> [Information provided]:

☆ ☆ ☆ ☆ ☆ ☆ ☆

  2,3,4,5-Tetrahydrodipicolinate <=> (2S,4S)-4-Hydroxy-2,3,4,5-tetrahydrodipicolinate. 2,3,4,5-Tetrahydrodipicolinate + NADP+ + H2O <=> (2S,4S)-4-Hydroxy-2,3,4,5-tetrahydrodipicolinate + NADPH + H+ (R04199, EC 1.17.1.8). Catalysed by 4-hydroxy-tetrahydrodipicolinate reductase: dapB.
  3-Chloro-cis,cis-muconate <=> Protoanemonin. 3-Chloro-cis,cis-muconate <=> Protoanemonin + Hydrochloric acid + CO2 (R05390, EC 5.5.1.1). Catalysed by muconate cycloisomerase: K1T35_29650.
  Protoanemonin <=> cis-Acetylacrylate. Protoanemonin + H2O <=> cis-Acetylacrylate (R05510, EC 3.1.1.45). Catalysed by carboxymethylenebutenolidase: K1T35_00940, K1T35_01195, K1T35_14070, K1T35_28050, K1T35_33010, K1T35_33570, K1T35_41400.
  2-Bromomaleylacetate <=> 2-Maleylacetate. 2-Bromomaleylacetate + NADH + H+ <=> 2-Maleylacetate + NAD+ + Bromide (R07781, EC 1.3.1.32). Catalysed by maleylacetate reductase: K1T35_20165.
  2,3,4,5-Tetrahydrodipicolinate <=> N-Succinyl-2-L-amino-6-oxoheptanedioate. Succinyl-CoA + 2,3,4,5-Tetrahydrodipicolinate + H2O <=> CoA + N-Succinyl-2-L-amino-6-oxoheptanedioate (R04365, EC 2.3.1.117). Catalysed by 2,3,4,5-tetrahydropyridine-2,6-dicarboxylate N-succinyltransferase: dapD (K1T35_05465), dapD (K1T35_48460).
  N-Succinyl-LL-2,6-diaminoheptanedioate <=> N-Succinyl-2-L-amino-6-oxoheptanedioate. N-Succinyl-LL-2,6-diaminoheptanedioate + 2-Oxoglutarate <=> N-Succinyl-2-L-amino-6-oxoheptanedioate + L-Glutamate (R04475, EC 2.6.1.17). Catalysed by acetylornithine/N-succinyldiaminopimelate aminotransferase: K1T35_16385; N-succinyldiaminopimelate aminotransferase: K1T35_45945.
  4-Carboxy-4-hydroxy-2-oxoadipate <=> (1E,3E)-4-Hydroxybuta-1,3-diene-1,2,4-tricarboxylate. 4-Carboxy-4-hydroxy-2-oxoadipate <=> (1E)-4-Oxobut-1-ene-1,2,4-tricarboxylate + H2O (R04478, EC 4.2.1.83). Catalysed by 4-oxalmesaconate hydratase: K1T35_28385, K1T35_34380, K1T35_35430.
  (1E,3E)-4-Hydroxybuta-1,3-diene-1,2,4-tricarboxylate <=> (1E)-4-Oxobut-1-ene-1,2,4-tricarboxylate. (1E)-4-Oxobut-1-ene-1,2,4-tricarboxylate <=> (1E,3E)-4-Hydroxybuta-1,3-diene-1,2,4-tricarboxylate (R07839, EC 5.3.2.8). Catalysed by 4-oxalomesaconate tautomerase: K1T35_03875.
  cis-4-Carboxymethylenebut-2-en-4-olide <=> 2-Maleylacetate. cis-4-Carboxymethylenebut-2-en-4-olide + H2O <=> 2-Maleylacetate (R03893, EC 3.1.1.45). Catalysed by carboxymethylenebutenolidase: K1T35_00940, K1T35_01195, K1T35_14070, K1T35_28050, K1T35_33010, K1T35_33570, K1T35_41400.
  Ethanol <=> Acetaldehyde. Ethanol + 2 Ferricytochrome c <=> 2 Ferrocytochrome c + Acetaldehyde + 2 H+ (R05198, EC 1.1.2.8). Catalysed by alcohol dehydrogenase (cytochrome c): K1T35_29555.
  Parathion <=> Paraoxon. Parathion + [Reduced NADPH---hemoprotein reductase] + Oxygen <=> Paraoxon + [Oxidized NADPH---hemoprotein reductase] + Sulfur + H2O (R05259, EC 1.14.14.1). Catalysed by cytochrome P450 / NADPH-cytochrome P450 reductase: K1T35_09350, K1T35_27250.
  1,2-Dichloroethane <=> 2-Chloroethanol. 1,2-Dichloroethane + H2O <=> 2-Chloroethanol + Hydrochloric acid (R05284, EC 3.8.1.5). Catalysed by haloalkane dehalogenase: K1T35_40790.
  2-Chloroethanol <=> Chloroacetaldehyde. 2-Chloroethanol + 2 Ferricytochrome c <=> Chloroacetaldehyde + 2 Ferrocytochrome c + 2 H+ (R05285, EC 1.1.2.8). Catalysed by alcohol dehydrogenase (cytochrome c): K1T35_29555.
  Chloroacetaldehyde <=> Chloroacetic acid. Chloroacetaldehyde + NAD+ + H2O <=> Chloroacetic acid + NADH + H+ (R05286, EC 1.2.1.3). Catalysed by aldehyde dehydrogenase (NAD+): K1T35_06420, K1T35_18665, K1T35_21495, K1T35_28455, K1T35_28860, K1T35_34905, K1T35_35380, K1T35_42310.
  Chloroacetic acid <=> Glycolate. Chloroacetic acid + H2O <=> Glycolate + Hydrochloric acid (R05287, EC 3.8.1.2, 3.8.1.3). Catalysed by 2-haloacid dehalogenase: K1T35_00215, K1T35_17365, K1T35_17405, K1T35_18815, K1T35_22795, K1T35_30105; haloacetate dehalogenase: K1T35_07560, K1T35_11685, K1T35_16480, K1T35_21475, K1T35_36600, K1T35_38095, K1T35_43670.
  4-Methylmuconolactone <=> 3-Methyl-cis,cis-hexadienedioate (R05300, EC 5.5.1.1). Catalysed by muconate cycloisomerase: K1T35_29650.
  trans-1,3-Dichloropropene <=> trans-3-Chloro-2-propene-1-ol. trans-1,3-Dichloropropene + H2O <=> trans-3-Chloro-2-propene-1-ol + Hydrochloric acid (R05367, EC 3.8.1.5). Catalysed by haloalkane dehalogenase: K1T35_40790.
  trans-3-Chloro-2-propene-1-ol <=> trans-3-Chloroallyl aldehyde. trans-3-Chloro-2-propene-1-ol + NAD+ <=> trans-3-Chloroallyl aldehyde + NADH + H+ (R05233, EC 1.1.1.1). Catalysed by alcohol dehydrogenase: K1T35_25990; S-(hydroxymethyl)glutathione dehydrogenase / alcohol dehydrogenase: K1T35_02840; alcohol dehydrogenase, propanol-preferring: K1T35_05010, K1T35_18620.
  trans-3-Chloroallyl aldehyde <=> trans-3-Chloroacrylic acid. trans-3-Chloroallyl aldehyde + H2O <=> trans-3-Chloroacrylic acid + 2 H+ (R05237, EC 1.2.1.3). Catalysed by aldehyde dehydrogenase (NAD+): K1T35_06420, K1T35_18665, K1T35_21495, K1T35_28455, K1T35_28860, K1T35_34905, K1T35_35380, K1T35_42310.
  cis-1,3-Dichloropropene <=> cis-3-Chloro-2-propene-1-ol. cis-1,3-Dichloropropene + H2O <=> cis-3-Chloro-2-propene-1-ol + Hydrochloric acid (R05368, EC 3.8.1.5). Catalysed by haloalkane dehalogenase: K1T35_40790.
  cis-3-Chloro-2-propene-1-ol <=> cis-3-Chloroallyl aldehyde. cis-3-Chloro-2-propene-1-ol + NAD+ <=> cis-3-Chloroallyl aldehyde + NADH + H+ (R05234, EC 1.1.1.1). Catalysed by alcohol dehydrogenase: K1T35_25990; S-(hydroxymethyl)glutathione dehydrogenase / alcohol dehydrogenase: K1T35_02840; alcohol dehydrogenase, propanol-preferring: K1T35_05010, K1T35_18620.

☆ ☆ ☆ ☆ ☆ ☆ ☆

> [What needs to be done]:
Everything from the line with "4-oxalomesaconate tautomerase: K1T35_03875." through the line with "Ethanol <=> Acetaldehyde." in the listing above must be retyped exactly, with nothing added.

> [The answer]:
  (1E,3E)-4-Hydroxybuta-1,3-diene-1,2,4-tricarboxylate <=> (1E)-4-Oxobut-1-ene-1,2,4-tricarboxylate. (1E)-4-Oxobut-1-ene-1,2,4-tricarboxylate <=> (1E,3E)-4-Hydroxybuta-1,3-diene-1,2,4-tricarboxylate (R07839, EC 5.3.2.8). Catalysed by 4-oxalomesaconate tautomerase: K1T35_03875.
  cis-4-Carboxymethylenebut-2-en-4-olide <=> 2-Maleylacetate. cis-4-Carboxymethylenebut-2-en-4-olide + H2O <=> 2-Maleylacetate (R03893, EC 3.1.1.45). Catalysed by carboxymethylenebutenolidase: K1T35_00940, K1T35_01195, K1T35_14070, K1T35_28050, K1T35_33010, K1T35_33570, K1T35_41400.
  Ethanol <=> Acetaldehyde. Ethanol + 2 Ferricytochrome c <=> 2 Ferrocytochrome c + Acetaldehyde + 2 H+ (R05198, EC 1.1.2.8). Catalysed by alcohol dehydrogenase (cytochrome c): K1T35_29555.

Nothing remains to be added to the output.